**Given records**
[beta-Oxidation (module M00087, complete in this genome)]
1. Palmitoyl-CoA => trans-Hexadec-2-enoyl-CoA. Reaction R01279. No gene of this genome is placed on this step.
2. trans-Hexadec-2-enoyl-CoA <=> (S)-3-Hydroxyhexadecanoyl-CoA. (S)-3-Hydroxyhexadecanoyl-CoA <=> trans-Hexadec-2-enoyl-CoA + H2O (R04738, EC 4.2.1.17). Catalysed by 3-hydroxyacyl-CoA dehydrogenase / enoyl-CoA hydratase / 3-hydroxybutyryl-CoA epimerase: fadJ (GBC03_12650); 3-hydroxyacyl-CoA dehydrogenase / enoyl-CoA hydratase / 3-hydroxybutyryl-CoA epimerase / enoyl-CoA isomerase: fadB (GBC03_05055).
3. (S)-3-Hydroxyhexadecanoyl-CoA <=> 3-Oxopalmitoyl-CoA. (S)-3-Hydroxyhexadecanoyl-CoA + NAD+ <=> 3-Oxopalmitoyl-CoA + NADH + H+ (R04737, EC 1.1.1.35). Catalysed by 3-hydroxyacyl-CoA dehydrogenase / enoyl-CoA hydratase / 3-hydroxybutyryl-CoA epimerase: fadJ; 3-hydroxyacyl-CoA dehydrogenase / enoyl-CoA hydratase / 3-hydroxybutyryl-CoA epimerase / enoyl-CoA isomerase: fadB.
4. 3-Oxopalmitoyl-CoA <=> Tetradecanoyl-CoA + Acetyl-CoA. Tetradecanoyl-CoA + Acetyl-CoA <=> CoA + 3-Oxopalmitoyl-CoA (R03991, EC 2.3.1.16). Catalysed by acetyl-CoA acyltransferase: fadA (GBC03_05050), fadI (GBC03_12645).
5. Tetradecanoyl-CoA => trans-Tetradec-2-enoyl-CoA. Reaction R03990. No gene of this genome is placed on this step.
6. trans-Tetradec-2-enoyl-CoA <=> (S)-3-Hydroxytetradecanoyl-CoA. (S)-3-Hydroxytetradecanoyl-CoA <=> trans-Tetradec-2-enoyl-CoA + H2O (R04740, EC 4.2.1.17). Catalysed by 3-hydroxyacyl-CoA dehydrogenase / enoyl-CoA hydratase / 3-hydroxybutyryl-CoA epimerase: fadJ; 3-hydroxyacyl-CoA dehydrogenase / enoyl-CoA hydratase / 3-hydroxybutyryl-CoA epimerase / enoyl-CoA isomerase: fadB.
7. (S)-3-Hydroxytetradecanoyl-CoA <=> 3-Oxotetradecanoyl-CoA. (S)-3-Hydroxytetradecanoyl-CoA + NAD+ <=> 3-Oxotetradecanoyl-CoA + NADH (R04739, EC 1.1.1.35). Catalysed by 3-hydroxyacyl-CoA dehydrogenase / enoyl-CoA hydratase / 3-hydroxybutyryl-CoA epimerase: fadJ; 3-hydroxyacyl-CoA dehydrogenase / enoyl-CoA hydratase / 3-hydroxybutyryl-CoA epimerase / enoyl-CoA isomerase: fadB.
8. 3-Oxotetradecanoyl-CoA <=> Lauroyl-CoA + Acetyl-CoA. Lauroyl-CoA + Acetyl-CoA <=> CoA + 3-Oxotetradecanoyl-CoA (R03858, EC 2.3.1.16). Catalysed by acetyl-CoA acyltransferase: fadA, fadI.
9. Lauroyl-CoA => 2-trans-Dodecenoyl-CoA. Reaction R03857. No gene of this genome is placed on this step.
10. 2-trans-Dodecenoyl-CoA <=> (S)-3-Hydroxydodecanoyl-CoA. (S)-3-Hydroxydodecanoyl-CoA <=> 2-trans-Dodecenoyl-CoA + H2O (R04170, EC 4.2.1.17). Catalysed by 3-hydroxyacyl-CoA dehydrogenase / enoyl-CoA hydratase / 3-hydroxybutyryl-CoA epimerase: fadJ; 3-hydroxyacyl-CoA dehydrogenase / enoyl-CoA hydratase / 3-hydroxybutyryl-CoA epimerase / enoyl-CoA isomerase: fadB.
11. (S)-3-Hydroxydodecanoyl-CoA <=> 3-Oxododecanoyl-CoA. (S)-3-Hydroxydodecanoyl-CoA + NAD+ <=> 3-Oxododecanoyl-CoA + NADH + H+ (R04741, EC 1.1.1.35). Catalysed by 3-hydroxyacyl-CoA dehydrogenase / enoyl-CoA hydratase / 3-hydroxybutyryl-CoA epimerase: fadJ; 3-hydroxyacyl-CoA dehydrogenase / enoyl-CoA hydratase / 3-hydroxybutyryl-CoA epimerase / enoyl-CoA isomerase: fadB.
12. 3-Oxododecanoyl-CoA <=> Decanoyl-CoA + Acetyl-CoA. Decanoyl-CoA + Acetyl-CoA <=> CoA + 3-Oxododecanoyl-CoA (R04742, EC 2.3.1.16). Catalysed by acetyl-CoA acyltransferase: fadA, fadI.
13. Decanoyl-CoA => trans-Dec-2-enoyl-CoA. Reaction R04754. No gene of this genome is placed on this step.
14. trans-Dec-2-enoyl-CoA <=> (S)-Hydroxydecanoyl-CoA. (S)-Hydroxydecanoyl-CoA <=> trans-Dec-2-enoyl-CoA + H2O (R04744, EC 4.2.1.17). Catalysed by 3-hydroxyacyl-CoA dehydrogenase / enoyl-CoA hydratase / 3-hydroxybutyryl-CoA epimerase: fadJ; 3-hydroxyacyl-CoA dehydrogenase / enoyl-CoA hydratase / 3-hydroxybutyryl-CoA epimerase / enoyl-CoA isomerase: fadB.
15. (S)-Hydroxydecanoyl-CoA <=> 3-Oxodecanoyl-CoA. Reaction R04743. No gene of this genome is placed on this step.
16. 3-Oxodecanoyl-CoA <=> Octanoyl-CoA + Acetyl-CoA. Octanoyl-CoA + Acetyl-CoA <=> CoA + 3-Oxodecanoyl-CoA (R03778, EC 2.3.1.16). Catalysed by acetyl-CoA acyltransferase: fadA, fadI.
17. Octanoyl-CoA => trans-Oct-2-enoyl-CoA. Reaction R03777. No gene of this genome is placed on this step.
18. trans-Oct-2-enoyl-CoA <=> (S)-3-Hydroxyoctanoyl-CoA. (S)-3-Hydroxyoctanoyl-CoA <=> trans-Oct-2-enoyl-CoA + H2O (R04746, EC 4.2.1.17). Catalysed by 3-hydroxyacyl-CoA dehydrogenase / enoyl-CoA hydratase / 3-hydroxybutyryl-CoA epimerase: fadJ; 3-hydroxyacyl-CoA dehydrogenase / enoyl-CoA hydratase / 3-hydroxybutyryl-CoA epimerase / enoyl-CoA isomerase: fadB.
19. (S)-3-Hydroxyoctanoyl-CoA <=> 3-Oxooctanoyl-CoA. (S)-3-Hydroxyoctanoyl-CoA + NAD+ <=> 3-Oxooctanoyl-CoA + NADH + H+ (R04745, EC 1.1.1.35). Catalysed by 3-hydroxyacyl-CoA dehydrogenase / enoyl-CoA hydratase / 3-hydroxybutyryl-CoA epimerase: fadJ; 3-hydroxyacyl-CoA dehydrogenase / enoyl-CoA hydratase / 3-hydroxybutyryl-CoA epimerase / enoyl-CoA isomerase: fadB.
20. 3-Oxooctanoyl-CoA <=> Hexanoyl-CoA + Acetyl-CoA. Hexanoyl-CoA + Acetyl-CoA <=> CoA + 3-Oxooctanoyl-CoA (R04747, EC 2.3.1.16). Catalysed by acetyl-CoA acyltransferase: fadA, fadI.
21. Hexanoyl-CoA => trans-Hex-2-enoyl-CoA. Reaction R04751. No gene of this genome is placed on this step.
22. trans-Hex-2-enoyl-CoA <=> (S)-Hydroxyhexanoyl-CoA. (S)-Hydroxyhexanoyl-CoA <=> trans-Hex-2-enoyl-CoA + H2O (R04749, EC 4.2.1.17). Catalysed by 3-hydroxyacyl-CoA dehydrogenase / enoyl-CoA hydratase / 3-hydroxybutyryl-CoA epimerase: fadJ; 3-hydroxyacyl-CoA dehydrogenase / enoyl-CoA hydratase / 3-hydroxybutyryl-CoA epimerase / enoyl-CoA isomerase: fadB.
23. (S)-Hydroxyhexanoyl-CoA <=> 3-Oxohexanoyl-CoA. (S)-Hydroxyhexanoyl-CoA + NAD+ <=> 3-Oxohexanoyl-CoA + NADH + H+ (R04748, EC 1.1.1.35). Catalysed by 3-hydroxyacyl-CoA dehydrogenase / enoyl-CoA hydratase / 3-hydroxybutyryl-CoA epimerase: fadJ; 3-hydroxyacyl-CoA dehydrogenase / enoyl-CoA hydratase / 3-hydroxybutyryl-CoA epimerase / enoyl-CoA isomerase: fadB.
24. 3-Oxohexanoyl-CoA <=> Butanoyl-CoA + Acetyl-CoA. Acetyl-CoA + Butanoyl-CoA <=> CoA + 3-Oxohexanoyl-CoA (R01177, EC 2.3.1.16, 2.3.1.9). Catalysed by acetyl-CoA C-acetyltransferase: GBC03_02750, GBC03_09370, GBC03_13195; acetyl-CoA acyltransferase: fadA, fadI.
25. Butanoyl-CoA <=> Crotonoyl-CoA. Reaction R01175. No gene of this genome is placed on this step.
26. Crotonoyl-CoA <=> (S)-3-Hydroxybutanoyl-CoA. (S)-3-Hydroxybutanoyl-CoA <=> Crotonoyl-CoA + H2O (R03026, EC 4.2.1.17). Catalysed by 3-hydroxyacyl-CoA dehydrogenase / enoyl-CoA hydratase / 3-hydroxybutyryl-CoA epimerase: fadJ; 3-hydroxyacyl-CoA dehydrogenase / enoyl-CoA hydratase / 3-hydroxybutyryl-CoA epimerase / enoyl-CoA isomerase: fadB.
27. (S)-3-Hydroxybutanoyl-CoA <=> Acetoacetyl-CoA. (S)-3-Hydroxybutanoyl-CoA + NAD+ <=> Acetoacetyl-CoA + NADH + H+ (R01975, EC 1.1.1.35). Catalysed by 3-hydroxyacyl-CoA dehydrogenase / enoyl-CoA hydratase / 3-hydroxybutyryl-CoA epimerase: fadJ; 3-hydroxyacyl-CoA dehydrogenase / enoyl-CoA hydratase / 3-hydroxybutyryl-CoA epimerase / enoyl-CoA isomerase: fadB.
28. Acetoacetyl-CoA <=> Acetyl-CoA. 2 Acetyl-CoA <=> CoA + Acetoacetyl-CoA (R00238, EC 2.3.1.16, 2.3.1.9). Catalysed by acetyl-CoA C-acetyltransferase: GBC03_02750, GBC03_09370, GBC03_13195; acetyl-CoA acyltransferase: fadA, fadI.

**Aim of the exercise**
The output should be exactly the lines above from the line containing "17. Octanoyl-CoA =>" to the line containing "20. 3-Oxooctanoyl-CoA <=>", inclusive, with no other lines.

**Response**
17. Octanoyl-CoA => trans-Oct-2-enoyl-CoA. Reaction R03777. No gene of this genome is placed on this step.
18. trans-Oct-2-enoyl-CoA <=> (S)-3-Hydroxyoctanoyl-CoA. (S)-3-Hydroxyoctanoyl-CoA <=> trans-Oct-2-enoyl-CoA + H2O (R04746, EC 4.2.1.17). Catalysed by 3-hydroxyacyl-CoA dehydrogenase / enoyl-CoA hydratase / 3-hydroxybutyryl-CoA epimerase: fadJ; 3-hydroxyacyl-CoA dehydrogenase / enoyl-CoA hydratase / 3-hydroxybutyryl-CoA epimerase / enoyl-CoA isomerase: fadB.
19. (S)-3-Hydroxyoctanoyl-CoA <=> 3-Oxooctanoyl-CoA. (S)-3-Hydroxyoctanoyl-CoA + NAD+ <=> 3-Oxooctanoyl-CoA + NADH + H+ (R04745, EC 1.1.1.35). Catalysed by 3-hydroxyacyl-CoA dehydrogenase / enoyl-CoA hydratase / 3-hydroxybutyryl-CoA epimerase: fadJ; 3-hydroxyacyl-CoA dehydrogenase / enoyl-CoA hydratase / 3-hydroxybutyryl-CoA epimerase / enoyl-CoA isomerase: fadB.
20. 3-Oxooctanoyl-CoA <=> Hexanoyl-CoA + Acetyl-CoA. Hexanoyl-CoA + Acetyl-CoA <=> CoA + 3-Oxooctanoyl-CoA (R04747, EC 2.3.1.16). Catalysed by acetyl-CoA acyltransferase: fadA, fadI.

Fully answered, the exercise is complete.